Efficacy of tadalafil in men with erectile dysfunction naïve to phosphodiesterase 5 inhibitor therapy compared with prior responders to sildenafil citrate

Gregory A Broderick, Craig F Donatucci, Dimitrios Hatzichristou, Luiz O Torres, Luc Valiquette, Yanli Zhao, Kate Loughney, Gregory D Sides, Sanjeev Ahuja
Journal of Sexual Medicine 2006, 3 (4): 668-675

INTRODUCTION: Tadalafil, an inhibitor of phosphodiesterase 5 (PDE5), is indicated for treatment of erectile dysfunction. Most tadalafil clinical trials excluded patients with unsuccessful prior treatment with sildenafil citrate (sildenafil).
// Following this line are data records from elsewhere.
74. 10-methyl-3-oxo-undecanoyl-ACPNADP+ oxidoreductase (3OAR10M11), EC 1.1.1.100
   10-methyl-3-oxo-undecanoyl-ACP + H+ + NADPH <-> 10-methyl-3-hydroxy-undecanoyl-ACP + NADP+  (cytoplasm)
   Genes: Paeniclostridium_sordellii_R31809__.RAST.CDS.1741 or Paeniclostridium_sordellii_R31809__.RAST.CDS.1699 or Paeniclostridium_sordellii_R31809__.RAST.CDS.1812 or Paeniclostridium_sordellii_R31809__.RAST.CDS.2148 or Paeniclostridium_sordellii_R31809__.RAST.CDS.3105 or Paeniclostridium_sordellii_R31809__.RAST.CDS.662

75. 3-hydroxyacyl-CoA ((R)-3-hydroxybutanoyl-CoA) (ECOAH1R), EC 4.2.1.55
   (R)-3-hydroxybutanoyl-CoA(4-) <-> crotonoyl-CoA(4-) + H2O  (cytoplasm)

76. 3-hydroxyacyl-CoA dehydratase (3-hydroxybutanoyl-CoA) (ECOAH1), EC 4.2.1.17
   (S)-3-hydroxybutanoyl-CoA(4-) <-> crotonoyl-CoA(4-) + H2O  (cytoplasm)

77. 2-Methylprop-2-enoyl-CoA (2-Methylbut-2-enoyl-CoA) (ECOAH9), EC 4.2.1.17
   2-methylcrotonoyl-CoA(4-) + H2O <-> (2S,3S)-3-hydroxy-2-methylbutanoyl-CoA(4-)  (cytoplasm)

78. 3-hydroxyacyl-CoA dehydrogenase (2-Methylacetoacetyl-CoA) (HACD9), EC 1.1.1.35
   (2S,3S)-3-hydroxy-2-methylbutanoyl-CoA(4-) + NAD+ <-> 2-methylacetoacetyl-CoA(4-) + H+ + NADH  (cytoplasm)

79. 3-hydroxyacyl-CoA dehydrogenase (acetoacetyl-CoA) (HACD1), EC 1.1.1.35
   Acetoacetyl-CoA + H+ + NADH <-> (S)-3-hydroxybutanoyl-CoA(4-) + NAD+  (cytoplasm)

80. beta-ketoacyl-ACP synthase (KAS14), EC 2.3.1.41
   Acetyl-ACP + H+ + Malonyl-[acyl-carrier protein] -> acyl carrier protein + Acetoacetyl-ACP + CO2  (cytoplasm)
   Genes: Paeniclostridium_sordellii_R31809__.RAST.CDS.2145 and Paeniclostridium_sordellii_R31809__.RAST.CDS.2150

81. 3-oxoacyl-[acyl-carrier-protein] reductase (n-C4:0) (3OAR40), EC 1.1.1.100
   Acetoacetyl-ACP + H+ + NADPH <-> (3R)-3-Hydroxyacyl-[acyl-carrier protein] + NADP+  (cytoplasm)
   Genes: Paeniclostridium_sordellii_R31809__.RAST.CDS.1741 or Paeniclostridium_sordellii_R31809__.RAST.CDS.1812 or Paeniclostridium_sordellii_R31809__.RAST.CDS.1699 or Paeniclostridium_sordellii_R31809__.RAST.CDS.2148 or Paeniclostridium_sordellii_R31809__.RAST.CDS.3105 or Paeniclostridium_sordellii_R31809__.RAST.CDS.662

82. Fatty acid biosynthesis (n-C18:0) (C180SN)
   Acetoacetyl-ACP + 23 H+ + 7 Malonyl-[acyl-carrier protein] + 16 NADPH -> 7 acyl carrier protein + 7 CO2 + 8 H2O + 16 NADP+ + Octadecanoyl-ACP (n-C18:0ACP)  (cytoplasm)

AIM: This retrospective analysis of pooled data from 14 tadalafil clinical trials examines the effect of this exclusion by comparing efficacy results in 1,349 patients without prior sildenafil use (naïve, presumably a mixture of potential responders and nonresponders) with efficacy results in 1,440 patients previously responsive to sildenafil (prior responders).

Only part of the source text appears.